Daou B, Starke R M, Chalouhi N, Tjoumakaris S, Hasan D, Khoury J, Rosenwasser R H, Jabbour P
From the Department of Neurosurgery (B.D., N.C., S.T., J.K., R.H.R., P.J.), Thomas Jefferson University and Jefferson Hospital for Neuroscience, Philadelphia, Pennsylvania.
Department of Neurological Surgery (R.M.S.), University of Virginia School of Medicine, Charlottesville, Virginia.
AJNR Am J Neuroradiol. 2016 May;37(5):849-55. doi: 10.3174/ajnr.A4613. Epub 2015 Nov 26.

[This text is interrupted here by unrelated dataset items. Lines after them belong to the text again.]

KBase model GCF_000175215.2: Glyoxylate and dicarboxylate metabolism
Organism: Asticcacaulis excentricus CB 48
13 reactions and 12 genes.
The model file names no subsystems; reactions are grouped by the subsystem or pathway that their identifiers have in BiGG, VMH, KEGG or MetaCyc.

reaction | equation | compartment | EC | gene rule | PMID
rxn01280_c0: (R)-Glycerate:NAD+ oxidoreductase | NAD + Glycerate <-> NADH + H+ + Tartronate semialdehyde | cytosol | 1.1.1.60 | ASTEX_RS14660 | -
rxn01281_c0: (R)-Glycerate:NADP+ oxidoreductase | NADP + Glycerate <-> NADPH + H+ + Tartronate semialdehyde | cytosol | 1.1.1.60 | ASTEX_RS14660 | -
rxn00336_c0: isocitrate glyoxylate-lyase (succinate-forming) | Isocitrate <-> Succinate + Glyoxalate | cytosol | 4.1.3.1 | ASTEX_RS02245 | -
rxn00324_c0: Glycolate:NADP+ oxidoreductase | NADP + Glycolate <-> NADPH + Glyoxalate + H+ | cytosol | 1.1.1.26, 1.1.1.79 | ASTEX_RS03855 | -
rxn00512_c0: Glycolate:NAD+ oxidoreductase | NAD + Glycolate <-> NADH + Glyoxalate + H+ | cytosol | 1.1.1.26, 1.1.1.29, 1.1.99.14 | ASTEX_RS03855 | -
rxn05734_c0: aldehyde dehydrogenase (glyoxylate, NAD) | H2O + NAD + Glyoxalate <-> NADH + 2 H+ + Oxalate | cytosol | - | ASTEX_RS08670 | -
rxn00328_c0: 4-hydroxy-2-oxoglutarate glyoxylate-lyase (pyruvate-forming) | 4-Hydroxy-2-oxoglutarate <-> Pyruvate + Glyoxalate | cytosol | 4.1.3.16, 4.1.3.42 | ASTEX_RS09680 | -
rxn01453_c0: (R)-3-Hydroxybutanoyl-CoA:NADP+ oxidoreductase | NADP + (R)-3-Hydroxybutanoyl-CoA <-> NADPH + H+ + Acetoacetyl-CoA | cytosol | 1.1.1.36 | ASTEX_RS04160 | -
rxn00006_c0: hydrogen-peroxide:hydrogen-peroxide oxidoreductase | 2 H2O2 -> 2 H2O + O2 | cytosol | 1.11.1.21, 1.11.1.6 | ASTEX_RS07235 and ASTEX_RS05395 and ASTEX_RS02740 | -
rxn00691_c0: 10-Formyltetrahydrofolate amidohydrolase | H2O + 10-Formyltetrahydrofolate -> Formate + H+ + Tetrahydrofolate | cytosol | 3.5.1.10 | ASTEX_RS00880 | -
rxn00371_c0: Formate:NAD+ oxidoreductase | NAD + Formate -> NADH + CO2 | cytosol | 1.17.1.9, 1.2.1.2 | ASTEX_RS01880 | -
rxn00980_c0: 2-Phosphoglycolate phosphohydrolase | H2O + 2-Phosphoglycolate -> Phosphate + Glycolate | cytosol | 3.1.3.18 | ASTEX_RS07535 | -
rxn00979_c0: glycolaldehyde:NAD+ oxidoreductase | H2O + NAD + Glycolaldehyde -> NADH + 2 H+ + Glycolate | cytosol | 1.2.1.21 | - | -

Genes: ASTEX_RS14660, ASTEX_RS02245, ASTEX_RS03855, ASTEX_RS04160, ASTEX_RS08670, ASTEX_RS07235, ASTEX_RS05395, ASTEX_RS02740, ASTEX_RS09680, ASTEX_RS00880, ASTEX_RS01880, ASTEX_RS07535
154. 14-methyl-3-oxo-pentadecanoyl-ACP:NADP+ oxidoreductase, EC 1.1.1.0
   NADPH + H+ + 14-methyl-3-oxo-pentadecanoyl-ACP ⇌ NADP + 14-methyl-3-hydroxy-pentadecanoyl-ACP  (cytosol)
   Genes: PUV_RS04530 and PUV_RS07270 and PUV_RS11230 and PUV_RS04600 and PUV_RS11255 and PUV_RS08565 and PUV_RS09975 and PUV_RS10040 and PUV_RS05835 and PUV_RS03610 and PUV_RS11280 and PUV_RS04390

155. glycerol-3-phosphate: acyl-coa acyltransferase (16:0), EC 2.3.1.15
   H+ + Glycerol-3-phosphate + Palmitoyl-CoA → CoA + 1-hexadecanoyl-sn-glycerol 3-phosphate  (cytosol)
   Genes: PUV_RS13110 and PUV_RS01815 and PUV_RS01845

156. FACOAL170(ISO), EC 6.2.1.3
   ATP + CoA + fa11 → PPi + AMP + fa11coa  (cytosol)
   Genes: PUV_RS03555 and PUV_RS07995 and PUV_RS03615

157. isopentadecanoyl-lipoteichoic acid synthesis (n=24), linked, unsubstituted, EC 2.7.8.12
   24 CDPglycerol + Diglucosyl-1,2 diisopentadecanoylglycerol ⇌ 24 CMP + 24 H+ + Isopentadecanoyllipoteichoic acid (n=24), linked, unsubstituted  (cytosol)
   Genes: PUV_RS00170

158. D-glucose-6-phosphate aldose-ketose-isomerase, EC 5.3.1.9
   D-glucose-6-phosphate ⇌ D-fructose-6-phosphate  (cytosol)
   Genes: PUV_RS04200

159. FACOAL150(ISO), EC 6.2.1.3
   ATP + CoA + fa3 → PPi + AMP + fa3coa  (cytosol)
   Genes: PUV_RS03555 and PUV_RS07995 and PUV_RS03615

160. isopentadecanoyl-phosphatidate cytidylyltransferase, EC 2.7.7.41
   CTP + 1,2-diisopentadecanoyl-sn-glycerol 3-phosphate ⇌ PPi + H+ + CDP-1,2-diisopentadecanoylglycerol  (cytosol)
   Genes: PUV_RS10600

161. isopentadecanoyl-CDPdiacylglycerol:sn-glycerol-3-phosphate 3-phosphatidyltransferase, EC 2.7.8.5
   Glycerol-3-phosphate + CDP-1,2-diisopentadecanoylglycerol ⇌ CMP + Diisopentadecanoylphosphatidylglycerophosphate  (cytosol)
   Genes: PUV_RS08865 and PUV_RS01640

162. isopentadecanoyl-CDPdiacylglycerol-serine O-phosphatidyltransferase, EC 2.7.8.8
   L-Serine + CDP-1,2-diisopentadecanoylglycerol → CMP + 2 H+ + Diisopentadecanoylphosphatidylserine  (cytosol)
   Genes: PUV_RS08035

163. isopentadecanoyl-phosphatidylserine decarboxylase, EC 4.1.1.65
   2 H+ + Diisopentadecanoylphosphatidylserine ⇌ CO2 + Diisopentadecanoylphosphatidylethanolamine  (cytosol)
   Genes: PUV_RS02000

164. Dihydrolipoamide:NAD+ oxidoreductase, EC 1.8.1.4
   NAD + Dihydrolipoamide ⇌ NADH + H+ + Lipoamide  (cytosol)
   Genes: PUV_RS05790 or PUV_RS12185

165. 8-methyl-trans-non-2-enoyl-ACP:NAD+ oxidoreductase (A-specific), EC 1.3.1.0
   NADH + H+ + 8-methyl-trans-non-2-enoyl-ACP → NAD + 8-methyl-nonanoyl-ACP  (cytosol)
   Genes: PUV_RS09630

166. 8-methyl-nonanoyl-ACP:malonyl-[acyl-carrier-protein] C-acyltransferase (decarboxylating), EC 2.3.1.0
   Malonyl-acyl-carrierprotein- + 8-methyl-nonanoyl-ACP → CO2 + ACP + 10-methyl-3-oxo-undecanoyl-ACP  (cytosol)
   Genes: PUV_RS06355 and PUV_RS04610

167. 10-methyl-3-oxo-undecanoyl-ACP:NADP+ oxidoreductase, EC 1.1.1.0
   NADPH + H+ + 10-methyl-3-oxo-undecanoyl-ACP ⇌ NADP + 10-methyl-3-hydroxy-undecanoyl-ACP  (cytosol)
   Genes: PUV_RS04530 and PUV_RS07270 and PUV_RS11230 and PUV_RS04600 and PUV_RS08565 and PUV_RS09975 and PUV_RS05835 and PUV_RS10040 and PUV_RS11280 and PUV_RS03610 and PUV_RS11255 and PUV_RS04390

168. myristoyl-lipoteichoic acid synthesis (n=24), linked, unsubstituted, EC 2.7.8.12
   24 CDPglycerol + Diglucosyl-1,2 dimyristoylglycerol ⇌ 24 CMP + 24 H+ + Myristoyllipoteichoic acid (n=24), linked, unsubstituted  (cytosol)
   Genes: PUV_RS00170

169. 1,4-alpha-glucan-branching enzyme
   Phosphate + Glycogen ⇌ Glucose-1-phosphate + glycogen(n-1)  (cytosol)
   Genes: PUV_RS10545 and PUV_RS05210

170. CDP-glycerol:poly(glycerophosphate) glycerophosphotransferase, EC 2.7.8.12
   45 CDPglycerol + N-Acetyl-beta-D-mannosaminyl-1,4-N-acetyl-D- glucosaminyldiphosphoundecaprenol ⇌ 45 CMP + 45 H+ + Prenol-45n teichoic acid  (cytosol)
   Genes: PUV_RS00170

171. acyl-CoA dehydrogenase (dodecanoyl-CoA)
   NADH + H+ + (2E)-Dodecenoyl-CoA → NAD + Lauroyl-CoA  (cytosol)
   Genes: PUV_RS02950

172. rxn04133
   H2O + 5-Hydroxyisourate → CO2 + H+ + Allantoin  (cytosol)

173. palmitoyl-lipoteichoic acid synthesis (n=24), linked, unsubstituted, EC 2.7.8.12
   24 CDPglycerol + Diglucosyl-1,2 dipalmitoylglycerol ⇌ 24 CMP + 24 H+ + Palmitoyllipoteichoic acid (n=24), linked, unsubstituted  (cytosol)
   Genes: PUV_RS00170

The use of the Pipeline Embolization Device in the management of recurrent previously stented cerebral aneurysms is controversial. The aim of this study was to evaluate the efficacy and safety of the Pipeline Embolization Device in the treatment of recurrent, previously stented aneurysms.
Twenty-one patients with previously stented recurrent aneurysms who later underwent Pipeline Embolization Device placement (group 1) were retrospectively identified and compared with 63 patients who had treatment with the Pipeline Embolization Device with no prior stent placement (group 2). Occlusion at the latest follow-up angiogram, recurrence and retreatment rates, clinical outcome, complications, and morbidity and mortality observed after treatment with the Pipeline Embolization Device were analyzed.
Patient characteristics were similar between the 2 groups. The mean time from stent placement to recurrence was 25 months. Pipeline Embolization Device treatment resulted in complete aneurysm occlusion in 55.6% of patients in group 1 versus 80.4% of patients in group 2 (P = .036). The retreatment rate in group 1 was 11.1% versus 7.1% in group 2 (P = .62). The rate of good clinical outcome at the latest follow-up in group 1 was 81% versus 93.2% in group 2 (P = .1). Complications were observed in 14.3% of patients in group 1 and 9.5% of patients in group 2 (P = .684).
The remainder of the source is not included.